Threads within Python

It is tempting to use threads within Python to perform background activity or to allow processing of data sets in parallel, however there is an issue with threading in Python, the Python Global Interpreter Lock or GIL. The GIL prevents two Python statements from being executed within the same interpreter by two threads simultaneously. Because we use a single interpreter for all Python code running in each service within FogLAMP, if a Python thread is created that performs CPU intensive work within it, we block all other Python code from running within that FogLAMP service.

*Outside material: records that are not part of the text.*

Core_model_1_0_0_alpha (Subasree514/Flux_Simulations): nitrate reduction VI (assimilatory)
Organism: an organism or community that the file does not name
4 reactions.

1. FERREDOXIN--NITRITE-REDUCTASE-RXN:Ferredoxin--nitrite reductase, EC 1.7.7.1
   6 Reduced_ferredoxins + 8 H+ + Nitrite => NH3 + 2 H2O + 6 Oxidized_ferredoxins  (plastid)

2. GLUTAMINESYN-RXN:Glutamate--ammonia ligase, EC 6.3.1.2
   ATP + NH3 + L-Glutamate => L-Glutamine + H+ + Pi + ADP  (cytoplasm)

3. GLUTAMINESYN-RXN:Glutamate--ammonia ligase, EC 6.3.1.2
   L-Glutamate + ATP + NH3 => Pi + H+ + L-Glutamine + ADP  (mitochondrion)

4. GLUTAMINESYN-RXN:Glutamate--ammonia ligase, EC 6.3.1.2
   NH3 + ATP + L-Glutamate => ADP + H+ + Pi + L-Glutamine  (plastid)
- cGMP + H2O -> GMP + H+ in the Golgi apparatus. MAR08085 (EC 3.1.4.17), encoded by PDE4A or PDE8A or PDE6C or PDE4C or PDE10A or PDE8B or PDE4D or PDE1A or PDE1B or PDE11A or PDE6A or PDE6B or IL18BP or PDE5A or PDE6H or PDE3B or PDE1C or PDE6D or PDE9A or PDE7B or PDE3A or PDE4B or PDE6G or PDE2A or PDE7A. Closed in the default model.
- cAMP + H2O -> AMP + H+ in the Golgi apparatus. MAR08087 (EC 3.1.4.17), encoded by PDE4A or PDE8A or PDE6C or PDE4C or PDE10A or PDE8B or PDE4D or PDE1A or PDE1B or PDE11A or PDE6A or PDE6B or IL18BP or PDE5A or PDE6H or PDE3B or PDE1C or PDE6D or PDE9A or PDE7B or PDE3A or PDE4B or PDE6G or PDE2A or PDE7A. Closed in the default model.
- ADP-glucose + H2O -> AMP + glucose-1-phosphate + 2 H+ in the cytosol. MAR08443 (EC 3.6.1.13), encoded by NUDT5 or ADPRM or NUDT9.
- ADP-mannose + H2O -> AMP + 2 H+ + mannose-1-phosphate in the cytosol. MAR08444 (EC 3.6.1.13), encoded by NUDT5 or ADPRM or NUDT9.
- ATP + cytidine -> ADP + CMP + H+ in the mitochondria. MAR08445, encoded by UCK1 or UCK2 or UCKL1. Closed in the default model.
- cytidine + H2O -> NH3 + uridine in the nucleus. MAR08446 (EC 3.5.4.5), encoded by AICDA. Closed in the default model.
- dCDP + GDP -> dCMP + GTP in the cytosol. MAR08461 (EC 2.7.4.3), encoded by AK5. Closed in the default model.
- deoxyadenosine + H2O -> deoxyinosine + NH3 in the extracellular. MAR08473 (EC 3.5.4.4), encoded by ADA.
- ATP + 2 H2O -> AMP + 2 H+ + 2 Pi in the extracellular. MAR08474 (EC 3.6.1.5, 3.6.1.6, 3.6.1.42), encoded by ENTPD2 or ENTPD1 or ENTPD3 or CANT1 or ENTPD5 or ENTPD8 or ENTPD4 or ENTPD6.
- ADP + dCMP + H+ <-> ATP + deoxycytidine in the mitochondria. MAR08477, encoded by DCK.
- H+ + NADPH + oxidized thioredoxin -> NADP+ + thioredoxin in the mitochondria. MAR08482 (EC 1.8.1.9), encoded by TXNRD2 or TXNRD3 or TXNRD1. Closed in the default model.
- dUTP + H2O -> dUMP + H+ + PPi in the nucleus. MAR08483 (EC 3.6.1.23), encoded by DUT.
- H2O + UDP -> H+ + Pi + UMP in the Golgi apparatus. MAR08485 (EC 3.6.1.6), encoded by CANT1 or ENTPD4 or ENTPD6.
- adenosine + Pi <-> adenine + ribose-1-phosphate in the cytosol. MAR08486 (EC 2.4.2.1), encoded by PNP.
- H2O + UMP -> Pi + uridine in the extracellular. MAR08487 (EC 3.1.3.5), encoded by NT5C3A or NT5E.
- H2O + XTP -> H+ + PPi + xanthosine-5-phosphate in the cytosol. MAR08488 (EC 3.6.1.19), encoded by ITPA.
- H2O + ITP -> H+ + IMP + PPi in the cytosol. MAR08489 (EC 3.6.1.19), encoded by ITPA.
- ATP + dUMP -> ADP + dUDP in the mitochondria. MAR04640 (EC 2.7.4.4, 2.7.4.9), encoded by DTYMK. PMID 13363863, 13363863.
- ATP + deoxyuridine -> ADP + dUMP + H+ in the mitochondria. MAR06625 (EC 2.7.1.21), encoded by TK2.
- dUMP + H2O -> deoxyuridine + Pi in the mitochondria. MAR06626 (EC 3.1.3.-), encoded by NT5C or NT5M.

Genes: DUT, ITPA, CMPK1, DTYMK, ENTPD1, ENTPD3, ENTPD8, CMPK2, TK1, ADK, DCK, ENTPD2, DNM2, DNM1L, EEF1A2, DNM1, EFL1, EEF1A1, GFM2, EEF2, GFM1, CANT1, TUFM, ENTPD5, ENTPD4, ENTPD6, DNM3, UCK1, UCK2, UCKL1, PAPSS1, PAPSS2, TK2, DCTD, DCTPP1, DGUOK, ADA, UPP2, UPP1, GART, NT5C, NT5M, POLE4, POLE3, POLD1, POLD3, POLD2, POLD4, POLA2, POLA1, POLE2, POLE, REV3L, POLQ, POLB, POLI, RFC5, TENT4A, POLK, POLM, POLN, MYBBP1A, POLG, POLL, POLH, POLG2, POLR3G, POLR3GL, PAPOLA, PAPOLG, TENT2, PAPOLB, TUT7, TUT4, TUT1, POLR2J, POLR3B, POLR2B, POLR3E, POLR1H, POLR1A, POLR2E, POLRMT, POLR2F, POLR3H, POLR2C, POLR2I, MTPAP, POLR1B, POLR3F, POLR1E, POLR2D, POLR2K, POLR3A, POLR3K, POLR2H, POLR2G, POLR3D, POLR1C, POLR2L, POLR2A, POLR3C, POLR1D, RAD1, RAD9A, ATRIP, TREX2, TREX1, NT5C2, NT5C1A, NT5C3A, NT5E, NT5C3B, NT5C1B, NT5C1B-RDH14, AK5, AK3, NME1-NME2, NME3, NME4, NME5, NME7, NME6, NME1, NME2, AK9, PDE4A, PDE8A, PDE6C, PDE4C, PDE10A, PDE8B, PDE4D, PDE1A, PDE1B, PDE11A, PDE6A, PDE6B, IL18BP, PDE5A, PDE6H, PDE3B, PDE1C, PDE6D, PDE9A, PDE7B, PDE3A, PDE4B, PDE6G, PDE2A, PDE7A, NUDT5, ADPRM, NUDT9, AICDA, TXNRD2, TXNRD3, TXNRD1, PNP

We therefore avoid using Python threads within FogLAMP as a means to run CPU intensive tasks, only using Python threads to perform IO intensive tasks, using the asyncio mechanism of Python 3.5.3 or later. In older versions of FogLAMP we used multiple interpreters, one per filter, in order to workaround this issue, however that had the side effect that a number of popular Python packages, such as numpy, pandas and scipy, could not be used as they can not support multiple interpreters within the same address space. It was decided that the need to use these packages was greater than the need to support multiple interpreters and hence we have a single interpreter per service in order to allow the use of these packages.

Interaction with External Systems

Interaction with external systems, using network connections or any form of blocking communication should be avoided in a filter. Any blocking operation will cause data to be blocked in the pipeline and risks either large queues of data accumulating in the case of asynchronous south plugins or data begin missed in the case of polled plugins.

Scripting Errors

If an error occurs in the plugin or Python script, including script coding errors and Python exception, details will be logged to the error log and data will not flow through the pipeline to the next filter or into the storage service.

Warnings raised will also be logged to the error log but will not cause data to cease flowing through the pipeline.

See Examining Logs: for details have how to access the system logs.